## Exercise inputs
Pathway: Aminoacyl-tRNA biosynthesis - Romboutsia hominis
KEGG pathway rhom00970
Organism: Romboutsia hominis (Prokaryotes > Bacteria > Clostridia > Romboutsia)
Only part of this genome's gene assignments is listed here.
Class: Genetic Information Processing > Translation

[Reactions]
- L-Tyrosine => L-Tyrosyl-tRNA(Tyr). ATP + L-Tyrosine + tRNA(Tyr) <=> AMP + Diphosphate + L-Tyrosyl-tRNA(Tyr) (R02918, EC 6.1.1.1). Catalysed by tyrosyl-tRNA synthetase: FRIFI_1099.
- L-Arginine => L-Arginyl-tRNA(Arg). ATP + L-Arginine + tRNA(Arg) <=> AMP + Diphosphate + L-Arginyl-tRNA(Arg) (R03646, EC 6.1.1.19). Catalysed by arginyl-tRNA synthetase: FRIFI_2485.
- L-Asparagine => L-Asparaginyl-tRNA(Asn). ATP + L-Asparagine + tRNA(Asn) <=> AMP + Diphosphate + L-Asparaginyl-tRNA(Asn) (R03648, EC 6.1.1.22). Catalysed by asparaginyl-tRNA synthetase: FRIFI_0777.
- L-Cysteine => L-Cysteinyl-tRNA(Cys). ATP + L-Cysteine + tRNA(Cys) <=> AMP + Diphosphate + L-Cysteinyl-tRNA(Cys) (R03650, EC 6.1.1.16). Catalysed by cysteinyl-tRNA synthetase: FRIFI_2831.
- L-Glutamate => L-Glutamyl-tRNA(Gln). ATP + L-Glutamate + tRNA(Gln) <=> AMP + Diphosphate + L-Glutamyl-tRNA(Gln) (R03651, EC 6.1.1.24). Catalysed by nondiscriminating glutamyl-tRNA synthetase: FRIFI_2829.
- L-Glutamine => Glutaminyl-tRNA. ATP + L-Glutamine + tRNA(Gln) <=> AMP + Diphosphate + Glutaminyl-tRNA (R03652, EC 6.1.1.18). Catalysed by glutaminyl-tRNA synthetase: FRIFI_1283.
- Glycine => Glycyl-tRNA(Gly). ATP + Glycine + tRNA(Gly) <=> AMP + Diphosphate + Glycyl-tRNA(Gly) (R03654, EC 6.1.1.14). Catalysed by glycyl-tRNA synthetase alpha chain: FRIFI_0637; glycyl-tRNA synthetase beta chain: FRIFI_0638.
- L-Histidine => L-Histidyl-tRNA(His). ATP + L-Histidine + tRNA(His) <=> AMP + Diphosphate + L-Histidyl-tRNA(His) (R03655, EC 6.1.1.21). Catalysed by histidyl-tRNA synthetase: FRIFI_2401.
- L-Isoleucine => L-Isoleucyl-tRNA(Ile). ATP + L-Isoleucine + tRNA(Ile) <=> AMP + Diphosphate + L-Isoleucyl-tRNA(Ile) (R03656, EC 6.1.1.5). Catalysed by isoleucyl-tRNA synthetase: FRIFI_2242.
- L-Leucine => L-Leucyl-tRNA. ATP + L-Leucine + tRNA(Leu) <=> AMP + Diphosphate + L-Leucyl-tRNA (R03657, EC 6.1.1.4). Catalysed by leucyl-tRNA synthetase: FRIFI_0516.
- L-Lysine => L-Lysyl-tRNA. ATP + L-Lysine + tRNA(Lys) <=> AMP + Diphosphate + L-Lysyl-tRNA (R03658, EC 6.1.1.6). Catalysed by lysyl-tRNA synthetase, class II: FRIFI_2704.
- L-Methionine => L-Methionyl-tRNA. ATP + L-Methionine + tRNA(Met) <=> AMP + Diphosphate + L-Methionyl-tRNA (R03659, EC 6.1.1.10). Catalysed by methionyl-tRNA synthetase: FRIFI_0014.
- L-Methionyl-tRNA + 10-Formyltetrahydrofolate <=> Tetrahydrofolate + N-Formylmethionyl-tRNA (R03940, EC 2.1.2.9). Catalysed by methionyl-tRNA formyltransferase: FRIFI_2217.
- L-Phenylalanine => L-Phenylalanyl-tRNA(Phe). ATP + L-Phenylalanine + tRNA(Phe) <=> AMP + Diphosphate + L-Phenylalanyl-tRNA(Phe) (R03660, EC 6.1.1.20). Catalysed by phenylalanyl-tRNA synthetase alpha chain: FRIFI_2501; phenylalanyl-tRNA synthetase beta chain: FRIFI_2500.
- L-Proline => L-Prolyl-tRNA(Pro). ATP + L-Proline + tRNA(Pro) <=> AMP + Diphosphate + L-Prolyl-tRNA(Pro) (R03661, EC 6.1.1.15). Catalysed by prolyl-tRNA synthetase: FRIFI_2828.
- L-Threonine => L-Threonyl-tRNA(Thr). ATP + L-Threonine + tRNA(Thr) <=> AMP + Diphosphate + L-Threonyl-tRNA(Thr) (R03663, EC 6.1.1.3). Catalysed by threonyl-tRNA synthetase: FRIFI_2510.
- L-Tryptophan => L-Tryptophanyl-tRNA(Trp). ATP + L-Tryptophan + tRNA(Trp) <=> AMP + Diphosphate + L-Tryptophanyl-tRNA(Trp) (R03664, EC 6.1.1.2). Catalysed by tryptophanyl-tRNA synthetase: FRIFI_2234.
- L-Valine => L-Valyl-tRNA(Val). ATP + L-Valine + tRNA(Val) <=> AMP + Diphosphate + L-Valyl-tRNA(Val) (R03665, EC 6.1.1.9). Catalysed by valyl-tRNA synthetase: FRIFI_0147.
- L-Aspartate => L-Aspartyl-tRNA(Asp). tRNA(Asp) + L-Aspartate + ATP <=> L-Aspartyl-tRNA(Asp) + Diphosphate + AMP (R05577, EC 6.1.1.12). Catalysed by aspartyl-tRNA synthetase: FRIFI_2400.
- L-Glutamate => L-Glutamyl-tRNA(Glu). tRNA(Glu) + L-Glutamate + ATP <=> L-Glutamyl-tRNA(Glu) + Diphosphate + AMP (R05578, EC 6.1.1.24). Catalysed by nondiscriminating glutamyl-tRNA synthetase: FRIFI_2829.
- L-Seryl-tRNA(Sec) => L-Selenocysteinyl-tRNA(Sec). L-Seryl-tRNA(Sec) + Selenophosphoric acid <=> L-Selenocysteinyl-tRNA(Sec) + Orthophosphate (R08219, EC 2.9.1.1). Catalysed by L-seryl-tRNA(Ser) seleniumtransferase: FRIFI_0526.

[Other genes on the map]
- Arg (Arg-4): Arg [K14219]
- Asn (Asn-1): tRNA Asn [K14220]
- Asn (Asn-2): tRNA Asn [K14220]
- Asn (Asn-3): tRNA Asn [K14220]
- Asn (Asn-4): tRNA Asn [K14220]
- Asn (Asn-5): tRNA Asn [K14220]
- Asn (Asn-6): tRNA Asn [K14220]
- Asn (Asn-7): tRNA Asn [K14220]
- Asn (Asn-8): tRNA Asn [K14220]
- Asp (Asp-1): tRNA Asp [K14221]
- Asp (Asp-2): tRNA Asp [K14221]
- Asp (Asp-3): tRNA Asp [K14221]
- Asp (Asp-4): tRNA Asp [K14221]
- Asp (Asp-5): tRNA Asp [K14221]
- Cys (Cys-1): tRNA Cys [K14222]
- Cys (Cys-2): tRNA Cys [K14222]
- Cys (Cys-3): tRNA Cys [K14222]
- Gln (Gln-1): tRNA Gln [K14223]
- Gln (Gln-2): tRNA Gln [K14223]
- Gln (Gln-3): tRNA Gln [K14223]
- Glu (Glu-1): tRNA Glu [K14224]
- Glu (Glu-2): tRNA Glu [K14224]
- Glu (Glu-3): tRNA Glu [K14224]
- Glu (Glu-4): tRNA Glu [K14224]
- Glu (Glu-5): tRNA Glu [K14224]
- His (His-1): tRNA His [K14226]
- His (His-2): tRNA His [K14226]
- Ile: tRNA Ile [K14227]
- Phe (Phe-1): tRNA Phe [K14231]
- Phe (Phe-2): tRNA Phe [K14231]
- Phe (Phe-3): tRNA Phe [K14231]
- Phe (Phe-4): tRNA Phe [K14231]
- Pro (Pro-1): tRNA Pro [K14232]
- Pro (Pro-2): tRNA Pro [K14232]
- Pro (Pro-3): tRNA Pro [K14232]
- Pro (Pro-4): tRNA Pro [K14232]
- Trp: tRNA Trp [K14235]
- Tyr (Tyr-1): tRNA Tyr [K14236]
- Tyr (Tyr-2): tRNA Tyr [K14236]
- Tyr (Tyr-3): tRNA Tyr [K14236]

--

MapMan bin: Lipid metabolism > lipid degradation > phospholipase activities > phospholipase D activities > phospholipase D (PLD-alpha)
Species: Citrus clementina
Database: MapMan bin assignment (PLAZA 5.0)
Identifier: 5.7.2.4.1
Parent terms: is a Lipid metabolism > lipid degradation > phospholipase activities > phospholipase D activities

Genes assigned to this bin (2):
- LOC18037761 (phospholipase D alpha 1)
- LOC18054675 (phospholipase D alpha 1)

==

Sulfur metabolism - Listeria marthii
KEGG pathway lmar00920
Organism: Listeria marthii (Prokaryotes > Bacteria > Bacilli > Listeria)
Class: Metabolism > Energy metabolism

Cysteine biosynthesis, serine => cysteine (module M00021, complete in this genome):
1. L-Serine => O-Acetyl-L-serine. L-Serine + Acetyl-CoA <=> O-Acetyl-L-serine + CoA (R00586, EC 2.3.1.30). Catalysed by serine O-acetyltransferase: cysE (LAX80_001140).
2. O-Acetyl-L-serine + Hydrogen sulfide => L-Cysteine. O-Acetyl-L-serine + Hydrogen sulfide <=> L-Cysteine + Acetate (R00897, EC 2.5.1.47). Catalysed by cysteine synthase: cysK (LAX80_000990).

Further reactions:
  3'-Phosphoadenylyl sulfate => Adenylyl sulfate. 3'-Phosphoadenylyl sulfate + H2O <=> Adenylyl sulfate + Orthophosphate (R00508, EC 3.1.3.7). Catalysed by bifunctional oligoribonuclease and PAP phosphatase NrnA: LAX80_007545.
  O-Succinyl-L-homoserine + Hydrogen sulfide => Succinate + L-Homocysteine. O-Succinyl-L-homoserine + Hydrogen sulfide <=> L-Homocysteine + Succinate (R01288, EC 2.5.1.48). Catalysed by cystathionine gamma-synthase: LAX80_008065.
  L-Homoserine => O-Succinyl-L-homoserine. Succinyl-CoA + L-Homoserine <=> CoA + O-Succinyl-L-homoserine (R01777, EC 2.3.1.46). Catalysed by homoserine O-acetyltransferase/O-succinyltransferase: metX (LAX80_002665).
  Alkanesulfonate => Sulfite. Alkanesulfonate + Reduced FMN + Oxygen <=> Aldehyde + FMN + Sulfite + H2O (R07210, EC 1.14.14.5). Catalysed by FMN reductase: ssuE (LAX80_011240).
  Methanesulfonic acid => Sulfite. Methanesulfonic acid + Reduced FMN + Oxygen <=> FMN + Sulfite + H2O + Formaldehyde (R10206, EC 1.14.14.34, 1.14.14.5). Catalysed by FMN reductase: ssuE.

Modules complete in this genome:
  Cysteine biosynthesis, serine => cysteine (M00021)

## Try it
In the material above, how many lines include the word "alpha"? State that number alone.

## Written response
5